Task prompt: Below this sentence is a listing; return exactly its lines from the one with "metabolism), light (M00169)" to the one with "Related pathways", both kept, and nothing more.

Task material:

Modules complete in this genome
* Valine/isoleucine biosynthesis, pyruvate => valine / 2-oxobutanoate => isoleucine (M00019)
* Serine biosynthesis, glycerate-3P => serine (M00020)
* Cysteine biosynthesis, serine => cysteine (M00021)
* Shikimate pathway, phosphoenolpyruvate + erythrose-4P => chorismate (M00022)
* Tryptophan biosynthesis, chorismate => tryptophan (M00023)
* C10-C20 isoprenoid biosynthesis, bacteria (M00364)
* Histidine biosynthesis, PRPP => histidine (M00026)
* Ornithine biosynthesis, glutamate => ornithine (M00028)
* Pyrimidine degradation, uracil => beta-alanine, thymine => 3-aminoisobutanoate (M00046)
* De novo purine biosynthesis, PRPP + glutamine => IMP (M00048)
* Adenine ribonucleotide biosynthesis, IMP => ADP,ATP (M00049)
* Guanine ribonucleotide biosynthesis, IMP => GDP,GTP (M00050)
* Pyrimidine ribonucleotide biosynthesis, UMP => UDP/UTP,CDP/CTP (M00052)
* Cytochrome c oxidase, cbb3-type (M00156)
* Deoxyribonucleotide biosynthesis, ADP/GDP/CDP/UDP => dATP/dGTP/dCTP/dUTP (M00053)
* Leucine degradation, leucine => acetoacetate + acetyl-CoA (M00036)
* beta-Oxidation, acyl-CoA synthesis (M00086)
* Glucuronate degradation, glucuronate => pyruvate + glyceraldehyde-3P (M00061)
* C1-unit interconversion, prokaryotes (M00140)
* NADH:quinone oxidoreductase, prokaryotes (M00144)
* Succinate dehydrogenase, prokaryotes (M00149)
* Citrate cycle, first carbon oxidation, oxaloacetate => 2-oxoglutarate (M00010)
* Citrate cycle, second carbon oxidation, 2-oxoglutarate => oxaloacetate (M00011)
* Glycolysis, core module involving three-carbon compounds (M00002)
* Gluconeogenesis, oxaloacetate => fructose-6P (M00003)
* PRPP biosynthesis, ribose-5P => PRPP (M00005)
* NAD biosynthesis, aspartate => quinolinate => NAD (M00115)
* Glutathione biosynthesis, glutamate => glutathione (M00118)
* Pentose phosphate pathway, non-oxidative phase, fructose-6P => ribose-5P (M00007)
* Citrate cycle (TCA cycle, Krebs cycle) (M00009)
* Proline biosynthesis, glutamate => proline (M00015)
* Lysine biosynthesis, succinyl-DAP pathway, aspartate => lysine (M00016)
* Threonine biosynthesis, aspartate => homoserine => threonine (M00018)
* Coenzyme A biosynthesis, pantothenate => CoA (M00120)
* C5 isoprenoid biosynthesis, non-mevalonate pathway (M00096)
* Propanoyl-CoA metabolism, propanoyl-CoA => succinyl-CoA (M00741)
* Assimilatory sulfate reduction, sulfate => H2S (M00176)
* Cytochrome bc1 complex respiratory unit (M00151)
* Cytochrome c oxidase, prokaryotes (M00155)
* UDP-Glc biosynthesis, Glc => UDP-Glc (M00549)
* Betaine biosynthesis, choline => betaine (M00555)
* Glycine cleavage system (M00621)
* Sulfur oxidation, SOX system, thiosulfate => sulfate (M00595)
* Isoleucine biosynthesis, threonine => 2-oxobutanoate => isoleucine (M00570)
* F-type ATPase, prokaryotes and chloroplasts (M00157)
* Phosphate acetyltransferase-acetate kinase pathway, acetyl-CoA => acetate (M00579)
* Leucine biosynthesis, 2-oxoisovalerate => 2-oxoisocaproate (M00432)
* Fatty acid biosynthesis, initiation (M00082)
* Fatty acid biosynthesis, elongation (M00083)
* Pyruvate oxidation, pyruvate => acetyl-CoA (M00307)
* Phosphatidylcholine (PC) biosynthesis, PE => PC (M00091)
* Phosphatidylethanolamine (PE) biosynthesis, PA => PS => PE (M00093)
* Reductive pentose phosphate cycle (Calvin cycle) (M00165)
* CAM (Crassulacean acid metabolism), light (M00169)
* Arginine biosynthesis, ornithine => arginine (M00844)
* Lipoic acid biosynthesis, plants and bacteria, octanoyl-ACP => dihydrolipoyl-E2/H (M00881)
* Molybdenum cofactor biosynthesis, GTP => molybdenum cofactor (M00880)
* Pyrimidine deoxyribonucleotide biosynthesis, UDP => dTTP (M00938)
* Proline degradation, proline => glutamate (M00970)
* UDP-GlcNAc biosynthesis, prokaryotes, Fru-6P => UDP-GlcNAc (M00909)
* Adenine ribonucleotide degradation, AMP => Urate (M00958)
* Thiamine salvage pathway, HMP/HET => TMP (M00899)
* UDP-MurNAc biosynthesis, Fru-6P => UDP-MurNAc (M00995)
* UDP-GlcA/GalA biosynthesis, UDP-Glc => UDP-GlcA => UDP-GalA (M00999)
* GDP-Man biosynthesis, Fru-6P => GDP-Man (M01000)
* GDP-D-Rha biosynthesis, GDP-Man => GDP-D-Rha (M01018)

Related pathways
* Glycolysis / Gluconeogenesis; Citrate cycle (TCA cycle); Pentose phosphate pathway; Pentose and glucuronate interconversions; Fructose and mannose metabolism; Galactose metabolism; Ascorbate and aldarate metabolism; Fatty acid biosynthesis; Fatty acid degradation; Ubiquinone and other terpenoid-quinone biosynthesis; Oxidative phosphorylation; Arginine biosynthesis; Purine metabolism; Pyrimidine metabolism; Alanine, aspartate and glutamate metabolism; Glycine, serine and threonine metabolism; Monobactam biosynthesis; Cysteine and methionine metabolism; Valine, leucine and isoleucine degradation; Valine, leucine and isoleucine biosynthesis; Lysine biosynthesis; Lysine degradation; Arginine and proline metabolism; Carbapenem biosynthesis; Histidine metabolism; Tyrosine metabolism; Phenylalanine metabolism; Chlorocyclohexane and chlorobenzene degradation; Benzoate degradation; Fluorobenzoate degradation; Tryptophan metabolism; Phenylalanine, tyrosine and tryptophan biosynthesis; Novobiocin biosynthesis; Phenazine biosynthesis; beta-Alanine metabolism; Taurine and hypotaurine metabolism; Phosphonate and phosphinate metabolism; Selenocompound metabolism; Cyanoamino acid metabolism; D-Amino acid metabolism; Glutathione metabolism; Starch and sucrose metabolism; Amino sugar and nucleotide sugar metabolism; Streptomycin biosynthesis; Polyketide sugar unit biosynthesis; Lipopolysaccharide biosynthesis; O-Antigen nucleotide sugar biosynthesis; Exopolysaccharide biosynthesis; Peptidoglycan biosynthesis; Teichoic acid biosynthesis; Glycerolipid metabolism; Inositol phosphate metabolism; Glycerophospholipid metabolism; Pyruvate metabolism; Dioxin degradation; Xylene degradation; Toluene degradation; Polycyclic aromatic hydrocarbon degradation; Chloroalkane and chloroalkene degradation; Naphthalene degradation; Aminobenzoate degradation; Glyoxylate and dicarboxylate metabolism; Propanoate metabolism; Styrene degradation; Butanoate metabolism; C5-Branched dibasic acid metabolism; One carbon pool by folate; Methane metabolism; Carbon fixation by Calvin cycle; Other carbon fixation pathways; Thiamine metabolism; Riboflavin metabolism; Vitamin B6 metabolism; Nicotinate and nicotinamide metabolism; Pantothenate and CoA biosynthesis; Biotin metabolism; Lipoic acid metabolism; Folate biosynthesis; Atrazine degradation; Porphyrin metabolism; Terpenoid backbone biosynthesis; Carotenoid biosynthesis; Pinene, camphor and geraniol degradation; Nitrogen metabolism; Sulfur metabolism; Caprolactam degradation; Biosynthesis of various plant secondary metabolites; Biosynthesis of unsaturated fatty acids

Response below:
* CAM (Crassulacean acid metabolism), light (M00169)
* Arginine biosynthesis, ornithine => arginine (M00844)
* Lipoic acid biosynthesis, plants and bacteria, octanoyl-ACP => dihydrolipoyl-E2/H (M00881)
* Molybdenum cofactor biosynthesis, GTP => molybdenum cofactor (M00880)
* Pyrimidine deoxyribonucleotide biosynthesis, UDP => dTTP (M00938)
* Proline degradation, proline => glutamate (M00970)
* UDP-GlcNAc biosynthesis, prokaryotes, Fru-6P => UDP-GlcNAc (M00909)
* Adenine ribonucleotide degradation, AMP => Urate (M00958)
* Thiamine salvage pathway, HMP/HET => TMP (M00899)
* UDP-MurNAc biosynthesis, Fru-6P => UDP-MurNAc (M00995)
* UDP-GlcA/GalA biosynthesis, UDP-Glc => UDP-GlcA => UDP-GalA (M00999)
* GDP-Man biosynthesis, Fru-6P => GDP-Man (M01000)
* GDP-D-Rha biosynthesis, GDP-Man => GDP-D-Rha (M01018)

Related pathways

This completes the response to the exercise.